Here are two anecdotes that Doug suggested I share with TUHS (I am new to
TUHS, having joined just last month).

*First*:

*The creation of access(2).*
[Marc Rochkind documented a version of this on page 56 of his book *Advanced
Unix Programming* (1985, First Edition) discussing link(2).  The footnote
on that page says "Alan L. Glasser and I used this scheme to break into
Dennis Ritchie and Ken Thompson's system back in 1973 or 1974."]

Doug pointed out that the timing was probably later, as access(2) was not
in the Sixth Edition release, but probably right after the release (after
May 1975?).

It arose from a discussion I was having with Marc, with whom I worked on
SCCS and other PWB tools. We were discussing some mechanism that would
require moving directories (actually, simple renaming) in a shell
procedure. I told Marc that only root could make links to directories or
unlink directories, but he told me that he has renamed directories with the
mv command. I said then mv must be setuid to root, so we looked, and, of
course, it was.  I then looked at the source code for mv and quickly saw
that there was no attempt to check permission on the real uid. So I told
Marc it would allow anyone to become root. He wanted to see it in action,
so I logged into research (I don’t remember what our organization's shared
login was).  No one in our organization had root access on research.  Marc
and I didn't have root access on our organization's machines; Dick Haight
et. al. didn't share that privilege (Dick was the manager of the
super-users).   I think the actual sequence of commands was:
cd /
cp etc/passwd tmp
ed tmp/passwd
1s/^root:[^:]*:/root::/
w
q
mv etc etc2
mv tmp etc
su
mv etc tmp
mv etc2 etc
mv etc/as2 etc/.as2
{logout, hangup and wonder}
The last bit was a test to see what was noticed about what I did.
Marc and I talked for a while about it and discussed if we had any need to
be root on our local machines, but couldn't think of any pressing need, but
knowing we could was a bit of a comfort.  After a short time, Marc
suggested logging back in to see what, if anything, had been done.
/bin/mv had lost setuid to root
/etc/as2 was restored
/etc/.as2 was nonexistent

And the next day, the motd on research mentioned that there's a new
syscall: access.  And mv(1) now used it.

*Second*:

Our organization was one (out of possibly others) subject of Ken's *codenih*
that he documented in his Turing Award article in CACM.

As previously described, root access was closely guarded in the PWB
organization and, according to Doug, freely available in research.  Ken had
given us a login that was shared by PWB development and we had given Ken a
login to our systems.
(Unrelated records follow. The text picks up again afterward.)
vulval precursor cell
Caenorhabditis elegans, WormBase anatomy annotations

cell that has the potential to form structural part of a vulva.

Identifier: WBbt:0007809
Parent terms: is a blast cell
Child terms with annotated genes: P3.p hermaphrodite (63); P4.p hermaphrodite (63); P5.p hermaphrodite (72); P6.p hermaphrodite (73); P7.p hermaphrodite (73); P8.p hermaphrodite (64)

Genes expressed here (76):
- arf-1 (ADP-ribosylation factor 1-like 2): WBPaper00061029
- cam-1 (Tyrosine-protein kinase receptor cam-1): WBPaper00031110
- cdc-42 (Cell division control protein 42 homolog): WBPaper00049110
- cdt-2 (WD_REPEATS_REGION domain-containing protein): WBPaper00037735; WBPaper00045383
- chd-3 (Chromodomain-helicase-DNA-binding protein 3 homolog): WBPaper00004491
- col-41 (Nematode cuticle collagen N-terminal domain-containing protein): WBPaper00046492
- cye-1 (G1/S-specific cyclin-E): WBPaper00049946
- daf-18 (Phosphatidylinositol 3,4,5-trisphosphate 3-phosphatase and dual-specificity protein phosphatase daf-18): WBPaper00041458
- din-1 (Daf-12-interacting protein 1): WBPaper00024451
- div-1 (DNA polymerase alpha subunit B): WBPaper00054520
- egl-9 (Hypoxia-inducible factor prolyl hydroxylase): WBPaper00056812
- eor-1 (C2H2-type domain-containing protein;Zinc finger protein): WBPaper00035551
- erm-1 (Moesin/ezrin/radixin homolog 1): WBPaper00045219
- fzr-1 (Fizzy-related protein homolog): WBPaper00046296
- gck-2 (Mitogen-activated protein kinase kinase kinase kinase): WBPaper00055163
- glp-1 (glp-1/Notch intracellular domain): WBPaper00038400
- gpa-4 (Guanine nucleotide-binding protein alpha-4 subunit): WBPaper00061757
- grh-1 (GRHL1/CP2 C-terminal domain-containing protein;Grainyhead-like protein 1 homolog;Grh/CP2 DB domain-containing protein): WBPaper00064942
- hbl-1 (C2H2-type domain-containing protein;Hunchback-like protein): WBPaper00036215
- hpl-2 (Chromobox protein homolog hpl-2): WBPaper00032417
- hst-2 (Heparan sulfate 2-O-sulfotransferase hst-2): WBPaper00024916
- let-23 (Receptor tyrosine-protein kinase let-23;receptor protein-tyrosine kinase): WBPaper00060988
- let-60 (Ras protein let-60): WBPaper00065908
- let-7 (ncRNA): WBPaper00041775; WBPaper00045911
- lin-1 (ETS domain-containing protein): WBPaper00038408
- lin-10 (Protein lin-10): WBPaper00060988; WBPaper00061029
- lin-12 (lin-12/Notch intracellular domain): WBPaper00041930; WBPaper00059292
- lin-18 (Inactive tyrosine-protein kinase RYK): WBPaper00059292
- lin-2 (Protein lin-2): WBPaper00060988
- lin-31 (Protein lin-31): WBPaper00041930
- lin-35 (Retinoblastoma-like protein homolog lin-35): WBPaper00024675
- lin-39 (Homeobox protein lin-39): WBPaper00027035; WBPaper00037946
- lin-45 (Raf homolog serine/threonine-protein kinase): WBPaper00041737; WBPaper00065938
- lin-46 (MoeA N-terminal and linker domain-containing protein): WBPaper00061895
- lin-7 (Protein lin-7 homolog): WBPaper00060988
- lnkn-1 (Protein linkin): WBPaper00046064
- mab-10 (NAB transcription cofactor mab-10): WBPaper00040121
- mcm-7 (DNA replication licensing factor MCM7): WBPaper00062527
- memo-1 (Protein MEMO1;Protein memo-1 homolog): WBPaper00050656
- mgrn-1 (RING-type E3 ubiquitin transferase): WBPaper00045219
- mir-237 (ncRNA): WBPaper00026854
- mir-34 (ncRNA): WBPaper00050488
- mir-71 (ncRNA): WBPaper00040326
- mir-84 (ncRNA): WBPaper00026854; WBPaper00028747
- mom-2 (Protein mom-2): WBPaper00043969
- myrf-1 (Myelin regulatory factor homolog 1, N-terminal): WBPaper00040293
- nhr-23 (Nuclear hormone receptor family member nhr-23): WBPaper00060545; WBPaper00066055
- nhr-25 (Nuclear hormone receptor family member nhr-25): WBPaper00044612
- nhr-85 (Nuclear hormone receptor family member nhr-85): WBPaper00066094
- nlp-26 (Neuropeptide-Like Protein): WBPaper00059670
- pat-3 (Integrin beta pat-3): WBPaper00045383; WBPaper00059292
- plx-2 (Plexin-2): WBPaper00006490
- pmk-1 (Mitogen-activated protein kinase pmk-1): WBPaper00055163
- pmpl-1 (UPF0057 membrane protein F47B7.1): WBPaper00036040
- pry-1 (Axin-like protein pry-1): WBPaper00044857
- puf-9 (PUM-HD domain-containing protein): WBPaper00029255
- ral-1 (small monomeric GTPase): WBPaper00038000; WBPaper00055163
- rap-1 (Ras-related protein Rap-1): WBPaper00055340
- rbr-2 (Lysine-specific demethylase rbr-2): WBPaper00050080
- rgl-1 (Ral guanine nucleotide dissociation stimulator-like 1): WBPaper00056741
- rol-3 (Protein roller-3): WBPaper00042458
- scc-1 (Sister chromatid cohesion protein 1): WBPaper00005937
- sft-4 (Surfeit locus protein 4 homolog): WBPaper00045219
- somi-1 (Zinc finger protein somi-1): WBPaper00040280
- sra-9 (Serpentine receptor class alpha-9): WBPaper00059670
- such-1 (Suppressor of spindle checkpoint defect 1): partial, WBPaper00037671
- tat-3 (Phospholipid-transporting ATPase): WBPaper00032240
- trd-1 (Tetratricopeptide repeat-containing protein trd-1): WBPaper00046112
- tsp-12 (Tetraspanin-12): WBPaper00050625
- tsp-14 (Tetraspanin-14): WBPaper00062426
- unc-11 (Phosphatidylinositol-binding clathrin assembly protein unc-11): WBPaper00061367
- unc-6 (Netrin unc-6): WBPaper00036072
- unc-62 (Homeobox protein unc-62): WBPaper00036215; WBPaper00042092; WBPaper00042262
- vab-23 (C4H2-type domain-containing protein): WBPaper00040292
- wts-1 (Serine/threonine-protein kinase WARTS homolog): WBPaper00034726
- xnp-1 (Transcriptional regulator ATRX homolog): WBPaper00024692

Further genes annotated to more specific terms (66):
chw-1, acds-10, lin-36, smp-1, sop-3, lin-14, trr-1, lin-13, egl-18, sem-4, eor-2, sel-1, eps-8, dpl-1, wdr-5.1, mir-48, lip-1, dep-1, osm-11, lag-2, set-1, mab-5, bar-1, syg-2, atg-4.1,
puf-8, egl-17, let-765, apr-1, plx-1, dsl-1, pig-1, apx-1, lin-11, sel-2, pak-1, dab-1, lin-25, let-502, alx-1, alg-1, evl-20, ect-2, ceh-20, lin-53, set-16, cki-2, cki-1, let-418, cdf-1,
lin-4, set-2, sur-5, sur-2, dpy-22, daf-12, vav-1, ref-2, smo-1, dre-1, vrk-1, gon-14, sel-8, ddb-1, sem-5, mir-61
hsa-miR-548aq-3p hsa-miR-25-3p hsa-miR-4671-3p hsa-miR-520c-3p hsa-miR-198 hsa-miR-6865-5p hsa-miR-27b-3p hsa-miR-363-3p hsa-miR-27a-3p hsa-miR-4322 hsa-miR-4802-3p hsa-miR-4784 hsa-miR-98-5p hsa-miR-6130 hsa-miR-640 hsa-miR-654-5p hsa-miR-124-5p hsa-miR-147b-3p hsa-miR-3620-5p hsa-miR-5694 hsa-miR-3674 hsa-miR-193b-3p hsa-miR-4301 hsa-miR-208a-5p hsa-miR-4478
hsa-let-7d-5p hsa-miR-382-5p hsa-miR-607 hsa-miR-593-3p hsa-miR-4764-5p hsa-miR-1238-5p hsa-miR-3913-5p hsa-miR-301b-3p hsa-miR-380-3p hsa-miR-6790-3p hsa-miR-548ax hsa-miR-1225-3p hsa-miR-4660 hsa-miR-3614-5p hsa-let-7f-1-3p hsa-miR-4755-5p hsa-miR-877-5p hsa-miR-3689c hsa-miR-9-5p hsa-miR-18a-5p hsa-miR-10b-5p hsa-miR-148a-3p hsa-miR-548ac hsa-miR-196a-5p hsa-miR-330-5p
hsa-miR-6835-3p hsa-miR-1260b hsa-miR-5001-3p hsa-miR-4749-5p hsa-miR-767-5p hsa-miR-6126 hsa-miR-4801 hsa-miR-29a-3p hsa-miR-23a-3p hsa-miR-520h hsa-miR-377-3p hsa-miR-335-5p hsa-miR-185-3p hsa-miR-4699-3p hsa-miR-4263 hsa-miR-6507-5p hsa-miR-653-3p hsa-miR-576-5p hsa-miR-526b-5p hsa-miR-3065-5p hsa-miR-301a-3p hsa-miR-526b-3p hsa-miR-5582-5p hsa-miR-1178-3p hsa-miR-3622a-3p
hsa-miR-4265 hsa-miR-3929 hsa-miR-548f-5p hsa-miR-423-3p hsa-miR-4664-5p hsa-miR-5584-3p hsa-miR-30b-5p hsa-let-7g-5p hsa-miR-320a-3p hsa-miR-1304-5p hsa-miR-6895-3p hsa-miR-4495 hsa-miR-3912-5p hsa-miR-612 hsa-miR-3064-3p hsa-miR-4803 hsa-miR-16-2-3p hsa-miR-5584-5p hsa-miR-5681a hsa-miR-6086 hsa-miR-4436b-3p hsa-miR-4761-3p hsa-miR-203a-3p hsa-miR-33a-5p hsa-miR-29b-3p
hsa-miR-302d-3p hsa-miR-1260a hsa-miR-642a-3p hsa-miR-3919 hsa-miR-500b-3p hsa-miR-375-3p hsa-miR-4710 hsa-miR-873-5p hsa-miR-3926 hsa-miR-6728-3p hsa-miR-3689d hsa-miR-4772-3p hsa-miR-548x-3p hsa-miR-3187-5p hsa-miR-3916 hsa-miR-4654 hsa-miR-8054 hsa-miR-6837-3p hsa-miR-376c-3p hsa-miR-450a-2-3p hsa-miR-495-5p hsa-miR-3650 hsa-miR-222-5p hsa-miR-3652 hsa-miR-148b-3p
hsa-miR-4649-3p hsa-miR-130b-3p hsa-miR-3977 hsa-miR-5088-5p hsa-miR-6819-5p hsa-miR-6721-5p hsa-miR-595 hsa-miR-511-5p hsa-miR-1250-3p hsa-miR-192-5p hsa-miR-6821-3p hsa-miR-485-3p hsa-miR-4425 hsa-miR-29b-1-5p hsa-miR-6804-5p hsa-miR-6893-5p hsa-miR-1285-3p hsa-miR-6873-3p hsa-miR-7853-5p hsa-miR-6508-5p hsa-miR-1272 hsa-miR-7158-3p hsa-miR-5006-3p hsa-miR-6728-5p hsa-miR-196a-3p
hsa-miR-6079 hsa-miR-888-3p hsa-miR-5000-5p hsa-miR-3191-3p hsa-miR-6759-5p hsa-miR-1277-5p hsa-miR-502-5p hsa-miR-127-3p hsa-miR-548aw hsa-miR-7843-5p hsa-miR-3122 hsa-miR-214-3p hsa-miR-5591-5p hsa-miR-372-3p hsa-miR-452-3p hsa-miR-4706 hsa-miR-556-5p hsa-miR-15b-5p hsa-miR-7159-5p hsa-miR-759 hsa-miR-1249-5p hsa-miR-1233-5p hsa-miR-1827 hsa-miR-6841-5p hsa-miR-940
hsa-miR-7854-3p hsa-miR-3689b-3p hsa-miR-6825-5p hsa-miR-6131 hsa-miR-136-5p hsa-miR-1228-3p hsa-miR-610 hsa-miR-4796-3p hsa-miR-4460 hsa-miR-3609 hsa-miR-519e-3p hsa-miR-6724-5p hsa-miR-6768-5p hsa-miR-4652-5p hsa-miR-4492 hsa-miR-4641 hsa-miR-6081 hsa-miR-4486 hsa-miR-4255 hsa-miR-548am-3p hsa-miR-876-5p hsa-miR-519c-3p hsa-miR-30d-5p hsa-miR-548aj-3p hsa-miR-7974
hsa-miR-34b-3p hsa-miR-367-3p hsa-miR-5010-3p hsa-miR-627-3p hsa-miR-7-2-3p hsa-miR-3942-3p hsa-miR-604 hsa-miR-6878-5p hsa-miR-379-5p hsa-miR-6890-3p hsa-miR-6892-3p hsa-miR-6778-3p hsa-miR-6072 hsa-miR-10b-3p hsa-miR-8485 hsa-miR-4753-3p hsa-miR-5087 hsa-miR-6770-5p hsa-miR-5701 hsa-miR-6858-5p hsa-miR-450a-1-3p hsa-miR-7158-5p hsa-miR-22-5p hsa-miR-149-3p hsa-miR-3606-3p
common bile duct neoplasm
Xenopus laevis, Alliance of Genome Resources disease annotations

Tumor or cancer of the COMMON BILE DUCT including the AMPULLA OF VATER and the SPHINCTER OF ODDI.

Identifier: DOID:4608
Synonyms: common bile duct neoplasms; neoplasm of common bile duct
Parent terms: is a biliary tract benign neoplasm; is a common bile duct disease; is a Bile Duct Neoplasms
Evidence codes: IEA electronic annotation

Associated genes (10):
- apob.S (apolipoprotein B S homeolog): marker via orthology, IEA based on APOB (Hsa)
- apob.L (apolipoprotein B L homeolog): marker via orthology, IEA based on APOB (Hsa)
- tymp.L (thymidine phosphorylase L homeolog): marker via orthology, IEA based on TYMP (Hsa)
- fscn1.S (fascin actin-bundling protein 1 S homeolog): marker via orthology, IEA based on FSCN1 (Hsa)
- fscn1.L (fascin actin-bundling protein 1 L homeolog): marker via orthology, IEA based on FSCN1 (Hsa)
- muc5ac.L (mucin 5AC, oligomeric mucus/gel-forming L homeolog): marker via orthology, IEA based on MUC5AC (Hsa)
- mtap.L (methylthioadenosine phosphorylase L homeolog): marker via orthology, IEA based on MTAP (Hsa)
- muc4.S (mucin 4, cell surface associated S homeolog): marker via orthology, IEA based on MUC4 (Hsa)
- muc5ac.S (mucin 5AC, oligomeric mucus/gel-forming S homeolog): marker via orthology, IEA based on MUC5AC (Hsa)
- muc4.L (mucin 4, cell surface associated L homeolog): marker via orthology, IEA based on MUC4 (Hsa)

We had no root access on research and Ken had no root
access on our systems.

Our C compiler guy, Rich Graveman, who kept in close contact with Dennis
and was always getting us the latest compiler to install, had gone to MH
and came back with a tape of a new compiler.  Rich, being a careful fellow,
did a size on c0, c1, c2 on the files from the tape and did the same on the
running compiler pieces in /lib.
Lo and behold, he discovered that the new compiler from Dennis was smaller
than the old compiler even though it had a whole new feature (I think it
was union).  So Rich did nm's on the two different c0's and discovered a
name "codenih" in the old compiler that wasn't in the new one from Dennis.
He logged into research, cd'ed to /usr/ken and did an ls -ld codenih,
followed by a cd codenih.  Was he surprised!  Then he went back to a local
machine and tried to login as root/codenih, which, of course, worked.  He
was even more surprised and told a number of colleagues, myself included.
 (I logged into research and printed out the source in /usr/ken/codenih.  I
was super impressed.)

I think you misunderstood the codenih bit.
As Ken had given us a (shared among a few of us) login, we had given him
one.
And Dick Haight refused him root access.
And no one in PY had root access on research.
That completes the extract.